Шрифт:
Интервал:
Закладка:
Тем временем женщины тонкой струйкой наполняли Ипасуэно. Они прибывали отовсюду: приезжали антиохийки, известные своим фатализмом и неустрашимой волей к борьбе даже в отсутствие противостояния, бережно взлелеянными неврозами, нездоровым местным патриотизмом и неискоренимой склонностью произносить звук «с» еще гуще кастилийского. Появлялись работящие нариньийки, славившиеся ненормальной приверженностью традициям, политической страстностью, полной трезвостью, смущающим гостеприимством, упрямым сопротивлением всему новому, пока оно не превратится в старомодное, любопытной лексикой и манерой говорить словно через губу. Прибывали кундибоя-кийки с индейской внешностью, которых отличали напускная скромность и робкий взгляд оленьих глаз, жажда получать бессвязную и ненужную информацию, а также пылкая покорность.
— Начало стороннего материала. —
Ether lipid metabolism in Homo sapiens
Subsystem of blankName (QuantitativeBiology/ai-hackathon-humangem), a genome-scale metabolic model of Homo sapiens. It holds 16 reactions and 43 genes.

1. MAR00703, EC 1.2.1.2
   2 H+ + 2 NADPH + palmitoyl-CoA => CoA + hexadecanol + 2 NADP+  (peroxisome)
   Genes: FAR2 or FAR1
   Evidence: PMID 15220348
   Rhea 36316, 36315; MetaNetX MNXR124348

2. MAR00706, EC 2.3.1.42
   1-palmitoyl-dihydroxyacetone-phosphate + hexadecanol => GO3P + H+ + palmitate  (peroxisome)
   Genes: GNPAT
   Evidence: PMID 10215861, 10692424, 10415121
   MetaNetX MNXR124919

3. MAR00705, EC 2.3.1.42
   DHAP + palmitoyl-CoA => 1-palmitoyl-dihydroxyacetone-phosphate + CoA  (peroxisome)
   Genes: GNPAT
   Evidence: PMID 10215861, 9536089, 11237722, 8186247
   Rhea 40716, 40715; MetaNetX MNXR125059

4. MAR00708, EC 2.3.1.42
   GO3P + H+ + NADPH => 1-hexadecylglycerol-3-phosphate + NADP+  (cytosol)
   Genes: GNPAT
   Evidence: PMID 2335525
   MetaNetX MNXR125518

5. 1-Alkyl-2-acyl-sn-glycero-3-phosphate phosphohydrolase, EC 3.1.3.4
   2-acyl-1-alkyl-sn-glycero-3-phosphate + H2O => 1-alkyl-2-acylglycerol + Pi  (cytosol)
   Genes: PLPP1 or LPIN2 or PLPPR2 or PLPPR4 or PLPPR3 or LPIN3 or LPIN1 or PLPP2 or PLPP5 or PLPP3 or PLPP4
   Rhea 36239; KEGG R04162; MetaNetX MNXR108700

6. MAR07600, EC 2.7.8.2
   1-alkyl-2-acylglycerol + CDP-choline => 1-radyl-2-acyl-sn-glycero-3-phosphocholine + CMP + H+  (cytosol)
   Genes: CHPT1 or CEPT1
   Rhea 36179; KEGG R07389; MetaNetX MNXR95531

7. plasmanylcholine 2-acylhydrolase, EC 3.1.1.4
   1-radyl-2-acyl-sn-glycero-3-phosphocholine + H2O => 1-organyl-2-lyso-sn-glycero-3-phosphocholine + H+ + fatty acid pool  (cytosol)
   Genes: PLA2G10 or PLA2G3 or PLA2G4C or PLA2G4A or PLA2G2D or PLA2G12A or PLA2G5 or PLA2G2F or PLA2G4D or PLB1 or PLA2G4F or PLA2G1B or PLAAT3 or PLA2G6 or PLA2G4E or PLA2G2A or PLA2G2E or PLA2G4B
   Rhea 36231; KEGG R07387; MetaNetX MNXR111044

8. Acyl-CoA:1-alkyl-sn-glycero-3-phosphocholine O-acyltransferase, EC 2.3.1.23
   1-organyl-2-lyso-sn-glycero-3-phosphocholine + acyl-CoA pool => 1-radyl-2-acyl-sn-glycero-3-phosphocholine + CoA  (cytosol)
   Genes: LPCAT2 or LPCAT3 or LPCAT1 or LPCAT4
   Rhea 23992; KEGG R03438; MetaNetX MNXR108170

9. MAR07604, EC 2.7.8.1
   1-alkenyl-2-acylglycerol + CDP-ethanolamine <=> CMP + H+ + O-1-alk-1-enyl-2-acyl-sn-glycero-3-phosphoethanolamine  (cytosol)
   Genes: CEPT1 or SELENOI
   Rhea 36215; KEGG R07384; MetaNetX MNXR111041

10. plasmenylethanolamine 2-acylhydrolase, EC 3.1.1.4
   H2O + O-1-alk-1-enyl-2-acyl-sn-glycero-3-phosphoethanolamine => 1-(1-alkenyl)-sn-glycero-3-phosphoethanolamine + H+ + fatty acid pool  (cytosol)
   Genes: PLA2G10 or PLA2G3 or PLA2G4C or PLA2G4A or PLA2G2D or PLA2G12A or PLA2G5 or PLA2G2F or PLA2G4D or PLB1 or PLA2G4F or PLA2G1B or PLAAT3 or PLA2G6 or PLA2G4E or PLA2G2A or PLA2G2E or PLA2G4B
   Rhea 36195; KEGG R07379; MetaNetX MNXR111036

11. Acyl-CoA:1-alkenylglycerophosphoethanolamine O-acyltransferase, EC 2.3.1.23
   1-(1-alkenyl)-sn-glycero-3-phosphoethanolamine + acyl-CoA pool => CoA + O-1-alk-1-enyl-2-acyl-sn-glycero-3-phosphoethanolamine  (cytosol)
   Genes: LPCAT2 or LPCAT3 or LPCAT1 or LPCAT4
   Rhea 16245; KEGG R04413; MetaNetX MNXR108876

12. MAR07605, EC 3.1.4.4
   H2O + O-1-alk-1-enyl-2-acyl-sn-glycero-3-phosphoethanolamine => 2-acyl-1-(1-alkenyl)-sn-glycero-3-phosphate + ethanolamine + H+  (cytosol)
   Genes: PLD1 or PLD2
   KEGG R07385; MetaNetX MNXR111042

13. Lysoplasmalogen ethanolamine phosphohydrolase, EC 3.1.4.38
   1-(1-alkenyl)-sn-glycero-3-phosphoethanolamine + H2O => 1-(1-alkenyl)-sn-glycerol + ethanolamine-phosphate + H+  (cytosol)
   Genes: ENPP6
   Rhea 36199; KEGG R07380; MetaNetX MNXR111037

14. 1-(1-Alkenyl)-sn-glycero-3-phosphoethanolamine ethanolaminehydrolase, EC 3.1.4.39
   1-(1-alkenyl)-sn-glycero-3-phosphoethanolamine + H+ + H2O => 1-(1-alkenyl)-sn-glycero-3-phosphate + ethanolamine  (cytosol)
   Genes: ENPP2
   Rhea 36203; KEGG R07388; MetaNetX MNXR111045

15. CDP-choline:1-alkyl-2-acetylglycerol cholinephosphotransferase, EC 2.7.8.2
   1-alkyl-2-acetyl-sn-glycerol + CDP-choline <=> 2-acetyl-1-alkyl-sn-glycero-3-phosphocholine + CMP + H+  (cytosol)
   Genes: CHPT1 or CEPT1
   Rhea 36183; KEGG R04321; MetaNetX MNXR108810

16. fatty acyl-CoA reduction
   2 H+ + 2 NADPH + acyl-CoA pool => CoA + 2 NADP+ + Hydroxy Alkyl Chain  (peroxisome)
   Genes: FAR2 or FAR1
   MetaNetX MNXR112893

Genes: FAR2, FAR1, GNPAT, PLPP1, LPIN2, PLPPR2, PLPPR4, PLPPR3, LPIN3, LPIN1, PLPP2, PLPP5, PLPP3, PLPP4, CHPT1, CEPT1, LPCAT2, LPCAT3, LPCAT1, LPCAT4, PLA2G10, PLA2G3, PLA2G4C, PLA2G4A, PLA2G2D, PLA2G12A, PLA2G5, PLA2G2F, PLA2G4D, PLB1, PLA2G4F, PLA2G1B, PLAAT3, PLA2G6, PLA2G4E, PLA2G2A, PLA2G2E, PLA2G4B, SELENOI, PLD1, PLD2, ENPP6, ENPP2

Приезжали самоуверенные уроженки прибрежных районов, известные склонностью к преувеличению, добродушием, наличием африканской крови в жилах, щедрым распутством, дурацким чувством юмора, душой нараспашку и манерой проглатывать между гласными согласные звуки, придающие речи осмысленность. И помимо нескольких случайных женщин из других стран (например, из Тибета, полагавших, что Анды являются подлинными Гималаями), приезжали сантандерианки. Это непреклонные и агрессивные женщины, которые в более спокойные времена посвящали себя территориальным тяжбам, таили обиды, поклонялись бессмысленной доблести и затевали дьявольские романы со смертью в самых жутких ее проявлениях. Численно они превосходили всех остальных, вместе взятых, ибо предсказывали верную гибель Дионисио Виво, хотели воочию видеть его героизм и присутствовать при убийстве, желали, чтобы рожденные от него дети, унаследовав его храбрость, погибли в такой же неравной борьбе.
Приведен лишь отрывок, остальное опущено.